**Extracted data entries**.

--------------------------------

  L-Glutamate <=> L-Glutamine. 2 L-Glutamate + NADP+ <=> L-Glutamine + 2-Oxoglutarate + NADPH + H+ (R00114, EC 1.4.1.13). Catalysed by glutamate synthase (NADPH) large chain: DM292_15890; glutamate synthase (NADPH) small chain: DM292_15885.
  L-Glutamate <=> 2-Oxoglutarate. L-Glutamate + NAD+ + H2O <=> 2-Oxoglutarate + Ammonia + NADH + H+ (R00243, EC 1.4.1.2). Catalysed by glutamate dehydrogenase: DM292_06870.
  2-Oxoglutarate <=> Succinyl-CoA. 2-Oxoglutarate + CoA + NAD+ <=> Succinyl-CoA + CO2 + NADH + H+ (R08549, EC 1.2.1.105). Catalysed by 2-oxoglutarate dehydrogenase E1 component: DM292_10105; dihydrolipoyl dehydrogenase: lpdA; 2-oxoglutarate dehydrogenase E2 component (dihydrolipoamide succinyltransferase): DM292_10100.
  4-Aminobutanoate <=> Succinate semialdehyde. 4-Aminobutanoate + 2-Oxoglutarate <=> Succinate semialdehyde + L-Glutamate (R01648, EC 2.6.1.19). Catalysed by 5-aminovalerate/4-aminobutyrate aminotransferase: DM292_15600.
  L-Glutamate <=> L-Glutamyl-tRNA(Glu). tRNA(Glu) + L-Glutamate + ATP <=> L-Glutamyl-tRNA(Glu) + Diphosphate + AMP (R05578, EC 6.1.1.17). Catalysed by glutamyl-tRNA synthetase: DM292_03640.
  L-Glutamyl-tRNA(Glu) <=> (S)-4-Amino-5-oxopentanoate. L-Glutamyl-tRNA(Glu) + NADPH + H+ <=> (S)-4-Amino-5-oxopentanoate + tRNA(Glu) + NADP+ (R04109, EC 1.2.1.70). Catalysed by glutamyl-tRNA reductase: DM292_02745.
  (S)-4-Amino-5-oxopentanoate <=> 5-Aminolevulinate. 5-Aminolevulinate <=> (S)-4-Amino-5-oxopentanoate (R02272, EC 5.4.3.8). Catalysed by glutamate-1-semialdehyde 2,1-aminomutase: hemL (DM292_00500).
  5-Aminolevulinate <=> Porphobilinogen. 2 5-Aminolevulinate <=> Porphobilinogen + 2 H2O (R00036, EC 4.2.1.24). Catalysed by porphobilinogen synthase: DM292_16000.
  Porphobilinogen <=> Hydroxymethylbilane. 4 Porphobilinogen + H2O <=> Hydroxymethylbilane + 4 Ammonia (R00084, EC 2.5.1.61). Catalysed by hydroxymethylbilane synthase: DM292_16080.
  Hydroxymethylbilane <=> Uroporphyrinogen III. Hydroxymethylbilane <=> Uroporphyrinogen III + H2O (R03165, EC 4.2.1.75). Catalysed by uroporphyrinogen-III synthase: DM292_16075.
  Uroporphyrinogen III <=> Precorrin 2. 2 S-Adenosyl-L-methionine + Uroporphyrinogen III <=> 2 S-Adenosyl-L-homocysteine + Precorrin 2 (R03194, EC 2.1.1.107). Catalysed by uroporphyrin-III C-methyltransferase / precorrin-2 dehydrogenase / sirohydrochlorin ferrochelatase: cobA (DM292_07940); uroporphyrin-III C-methyltransferase: cobA (DM292_01500), cobA (DM292_06780); uroporphyrin-III C-methyltransferase: DM292_16070.
  Precorrin 2 <=> Sirohydrochlorin. Precorrin 2 + NAD+ <=> Sirohydrochlorin + NADH + H+ (R03947, EC 1.3.1.76). Catalysed by uroporphyrin-III C-methyltransferase / precorrin-2 dehydrogenase / sirohydrochlorin ferrochelatase: cobA.
  Isocitrate <=> Glyoxylate. Isocitrate <=> Succinate + Glyoxylate (R00479, EC 4.1.3.1). Catalysed by isocitrate/methylisocitrate lyase: DM292_07825.
  3-Phospho-D-glycerate <=> 3-Phosphonooxypyruvate. 3-Phospho-D-glycerate + NAD+ <=> 3-Phosphonooxypyruvate + NADH + H+ (R01513, EC 1.1.1.95). Catalysed by D-3-phosphoglycerate dehydrogenase / 2-oxoglutarate reductase: DM292_16700.
  D-Glyceraldehyde 3-phosphate <=> 3-Phospho-D-glycerate. D-Glyceraldehyde 3-phosphate + NADP+ + H2O <=> 3-Phospho-D-glycerate + NADPH + H+ (R01058, EC 1.2.1.9). Catalysed by glyceraldehyde-3-phosphate dehydrogenase (NADP+): DM292_01710.
  D-Ribose 5-phosphate <=> 5-Phospho-alpha-D-ribose 1-diphosphate. ATP + D-Ribose 5-phosphate <=> AMP + 5-Phospho-alpha-D-ribose 1-diphosphate (R01049, EC 2.7.6.1). Catalysed by ribose-phosphate pyrophosphokinase: DM292_02715, DM292_08770, DM292_14980.
  Glutaconyl-1-CoA <=> Crotonoyl-CoA. Glutaconyl-1-CoA <=> Crotonoyl-CoA + CO2 (R03028, EC 1.3.8.6, 7.2.4.5). Catalysed by carboxybiotin decarboxylase: DM292_12550.
  L-Serine <=> O-Acetyl-L-serine. L-Serine + Acetyl-CoA <=> O-Acetyl-L-serine + CoA (R00586, EC 2.3.1.30). Catalysed by serine O-acetyltransferase: DM292_00145, cysE (DM292_03415), cysE (DM292_03505).
  Hydrogen sulfide + O-Acetyl-L-serine <=> Acetate + L-Cysteine. O-Acetyl-L-serine + Hydrogen sulfide <=> L-Cysteine + Acetate (R00897, EC 2.5.1.47). Catalysed by cysteine synthase: cysK (DM292_06470).
  L-Serine <=> 5,10-Methylenetetrahydromethanopterin. L-Serine + 5,6,7,8-Tetrahydromethanopterin <=> 5,10-Methylenetetrahydromethanopterin + Glycine + H2O (R09099, EC 2.1.2.1). Catalysed by glycine hydroxymethyltransferase: glyA.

--------------------------------

**TRY IT**. Extract each entry in full and write it down exactly.

**WRITTEN ANSWER**.
  L-Glutamate <=> L-Glutamine. 2 L-Glutamate + NADP+ <=> L-Glutamine + 2-Oxoglutarate + NADPH + H+ (R00114, EC 1.4.1.13). Catalysed by glutamate synthase (NADPH) large chain: DM292_15890; glutamate synthase (NADPH) small chain: DM292_15885.
  L-Glutamate <=> 2-Oxoglutarate. L-Glutamate + NAD+ + H2O <=> 2-Oxoglutarate + Ammonia + NADH + H+ (R00243, EC 1.4.1.2). Catalysed by glutamate dehydrogenase: DM292_06870.
  2-Oxoglutarate <=> Succinyl-CoA. 2-Oxoglutarate + CoA + NAD+ <=> Succinyl-CoA + CO2 + NADH + H+ (R08549, EC 1.2.1.105). Catalysed by 2-oxoglutarate dehydrogenase E1 component: DM292_10105; dihydrolipoyl dehydrogenase: lpdA; 2-oxoglutarate dehydrogenase E2 component (dihydrolipoamide succinyltransferase): DM292_10100.
  4-Aminobutanoate <=> Succinate semialdehyde. 4-Aminobutanoate + 2-Oxoglutarate <=> Succinate semialdehyde + L-Glutamate (R01648, EC 2.6.1.19). Catalysed by 5-aminovalerate/4-aminobutyrate aminotransferase: DM292_15600.
  L-Glutamate <=> L-Glutamyl-tRNA(Glu). tRNA(Glu) + L-Glutamate + ATP <=> L-Glutamyl-tRNA(Glu) + Diphosphate + AMP (R05578, EC 6.1.1.17). Catalysed by glutamyl-tRNA synthetase: DM292_03640.
  L-Glutamyl-tRNA(Glu) <=> (S)-4-Amino-5-oxopentanoate. L-Glutamyl-tRNA(Glu) + NADPH + H+ <=> (S)-4-Amino-5-oxopentanoate + tRNA(Glu) + NADP+ (R04109, EC 1.2.1.70). Catalysed by glutamyl-tRNA reductase: DM292_02745.
  (S)-4-Amino-5-oxopentanoate <=> 5-Aminolevulinate. 5-Aminolevulinate <=> (S)-4-Amino-5-oxopentanoate (R02272, EC 5.4.3.8). Catalysed by glutamate-1-semialdehyde 2,1-aminomutase: hemL (DM292_00500).
  5-Aminolevulinate <=> Porphobilinogen. 2 5-Aminolevulinate <=> Porphobilinogen + 2 H2O (R00036, EC 4.2.1.24). Catalysed by porphobilinogen synthase: DM292_16000.
  Porphobilinogen <=> Hydroxymethylbilane. 4 Porphobilinogen + H2O <=> Hydroxymethylbilane + 4 Ammonia (R00084, EC 2.5.1.61). Catalysed by hydroxymethylbilane synthase: DM292_16080.
  Hydroxymethylbilane <=> Uroporphyrinogen III. Hydroxymethylbilane <=> Uroporphyrinogen III + H2O (R03165, EC 4.2.1.75). Catalysed by uroporphyrinogen-III synthase: DM292_16075.
  Uroporphyrinogen III <=> Precorrin 2. 2 S-Adenosyl-L-methionine + Uroporphyrinogen III <=> 2 S-Adenosyl-L-homocysteine + Precorrin 2 (R03194, EC 2.1.1.107). Catalysed by uroporphyrin-III C-methyltransferase / precorrin-2 dehydrogenase / sirohydrochlorin ferrochelatase: cobA (DM292_07940); uroporphyrin-III C-methyltransferase: cobA (DM292_01500), cobA (DM292_06780); uroporphyrin-III C-methyltransferase: DM292_16070.
  Precorrin 2 <=> Sirohydrochlorin. Precorrin 2 + NAD+ <=> Sirohydrochlorin + NADH + H+ (R03947, EC 1.3.1.76). Catalysed by uroporphyrin-III C-methyltransferase / precorrin-2 dehydrogenase / sirohydrochlorin ferrochelatase: cobA.
  Isocitrate <=> Glyoxylate. Isocitrate <=> Succinate + Glyoxylate (R00479, EC 4.1.3.1). Catalysed by isocitrate/methylisocitrate lyase: DM292_07825.
  3-Phospho-D-glycerate <=> 3-Phosphonooxypyruvate. 3-Phospho-D-glycerate + NAD+ <=> 3-Phosphonooxypyruvate + NADH + H+ (R01513, EC 1.1.1.95). Catalysed by D-3-phosphoglycerate dehydrogenase / 2-oxoglutarate reductase: DM292_16700.
  D-Glyceraldehyde 3-phosphate <=> 3-Phospho-D-glycerate. D-Glyceraldehyde 3-phosphate + NADP+ + H2O <=> 3-Phospho-D-glycerate + NADPH + H+ (R01058, EC 1.2.1.9). Catalysed by glyceraldehyde-3-phosphate dehydrogenase (NADP+): DM292_01710.
  D-Ribose 5-phosphate <=> 5-Phospho-alpha-D-ribose 1-diphosphate. ATP + D-Ribose 5-phosphate <=> AMP + 5-Phospho-alpha-D-ribose 1-diphosphate (R01049, EC 2.7.6.1). Catalysed by ribose-phosphate pyrophosphokinase: DM292_02715, DM292_08770, DM292_14980.
  Glutaconyl-1-CoA <=> Crotonoyl-CoA. Glutaconyl-1-CoA <=> Crotonoyl-CoA + CO2 (R03028, EC 1.3.8.6, 7.2.4.5). Catalysed by carboxybiotin decarboxylase: DM292_12550.
  L-Serine <=> O-Acetyl-L-serine. L-Serine + Acetyl-CoA <=> O-Acetyl-L-serine + CoA (R00586, EC 2.3.1.30). Catalysed by serine O-acetyltransferase: DM292_00145, cysE (DM292_03415), cysE (DM292_03505).
  Hydrogen sulfide + O-Acetyl-L-serine <=> Acetate + L-Cysteine. O-Acetyl-L-serine + Hydrogen sulfide <=> L-Cysteine + Acetate (R00897, EC 2.5.1.47). Catalysed by cysteine synthase: cysK (DM292_06470).
  L-Serine <=> 5,10-Methylenetetrahydromethanopterin. L-Serine + 5,6,7,8-Tetrahydromethanopterin <=> 5,10-Methylenetetrahydromethanopterin + Glycine + H2O (R09099, EC 2.1.2.1). Catalysed by glycine hydroxymethyltransferase: glyA.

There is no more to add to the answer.